__Task__. Your output should be the line with "Fumarate reductase | 2-Demethylmenaquinol" plus all following lines to the end of the records, exactly as written and nothing more.

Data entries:

%%

MapMan bin: Protein biosynthesis > mRNA quality control > NMD Nonsense-Mediated Decay > eRF1-eRF3 aberrant mRNA detection complex > component eRF1
Species: Durio zibethinus
Database: MapMan bin assignment (PLAZA 5.0)
Identifier: 17.3.2.1.1
Parent terms: is a Protein biosynthesis > mRNA quality control > NMD Nonsense-Mediated Decay > eRF1-eRF3 aberrant mRNA detection complex

Genes assigned to this bin (3):
- Duzib068G0619
- Duzib084G0742
- Duzib205G1450
Citric Acid Cycle in Actinobacillus suis ATCC 33415
Subsystem of EMBL GEMs Actinobacillus suis ATCC 33415, a genome-scale metabolic model of Actinobacillus suis ATCC 33415. It holds 12 reactions and 17 genes.
The model file names no subsystems; reactions are grouped by the subsystem or pathway that their identifiers have in BiGG, VMH, KEGG or MetaCyc.

reaction | equation | compartment | EC | gene rule | PMID
Aconitase | Citrate <-> Isocitrate | cytosol | 4.2.1.3 | acnB | -
Aconitase (half-reaction B, Isocitrate hydro-lyase) | Cis-Aconitate + H2O <-> Isocitrate | cytosol | 4.2.1.3 | acnB | -
Isocitrate dehydrogenase (NADP) | Isocitrate + Nicotinamide adenine dinucleotide phosphate <-> 2-Oxoglutarate + CO2 + Nicotinamide adenine dinucleotide phosphate - reduced | cytosol | 1.1.1.42 | icd | -
2-Oxogluterate dehydrogenase | 2-Oxoglutarate + Coenzyme A + Nicotinamide adenine dinucleotide -> CO2 + Nicotinamide adenine dinucleotide - reduced + Succinyl-CoA | cytosol | 2.3.1.61 | odhB and sucA and lpdA | -
Succinyl-CoA synthetase (ADP-forming) | ATP + Coenzyme A + Succinate <-> ADP + Phosphate + Succinyl-CoA | cytosol | 6.2.1.5 | sucD and sucC | -
Aconitase (half-reaction A, Citrate hydro-lyase) | Citrate <-> Cis-Aconitate + H2O | cytosol | 4.2.1.3 | acnB | -
Citrate lyase | Citrate -> Acetate + Oxaloacetate | cytosol | 4.1.3.6 | citF and citD and WP_085946144.1 | -
Malate dehydrogenase | L-Malate + Nicotinamide adenine dinucleotide <-> H+ + Nicotinamide adenine dinucleotide - reduced + Oxaloacetate | cytosol | 1.1.1.37 | mdh | -
Fumarate reductase | Fumarate + Menaquinol 8 -> Menaquinone 8 + Succinate | cytosol | - | frdA and ASU1_RS10550 and frdC and frdD | -
Fumarate reductase | 2-Demethylmenaquinol 8 + Fumarate -> 2-Demethylmenaquinone 8 + Succinate | cytosol | 1.3.99.1 | frdA and ASU1_RS10550 and frdC and frdD | -
Fumarase | Fumarate + H2O <-> L-Malate | cytosol | 4.2.1.2 | fumC | -
Malate dehydrogenase (ubiquinone 8 as acceptor) | L-Malate + Ubiquinone-8 -> Oxaloacetate + Ubiquinol-8 | cytosol | - | mqo | -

%%

__Output__.
Fumarate reductase | 2-Demethylmenaquinol 8 + Fumarate -> 2-Demethylmenaquinone 8 + Succinate | cytosol | 1.3.99.1 | frdA and ASU1_RS10550 and frdC and frdD | -
Fumarase | Fumarate + H2O <-> L-Malate | cytosol | 4.2.1.2 | fumC | -
Malate dehydrogenase (ubiquinone 8 as acceptor) | L-Malate + Ubiquinone-8 -> Oxaloacetate + Ubiquinol-8 | cytosol | - | mqo | -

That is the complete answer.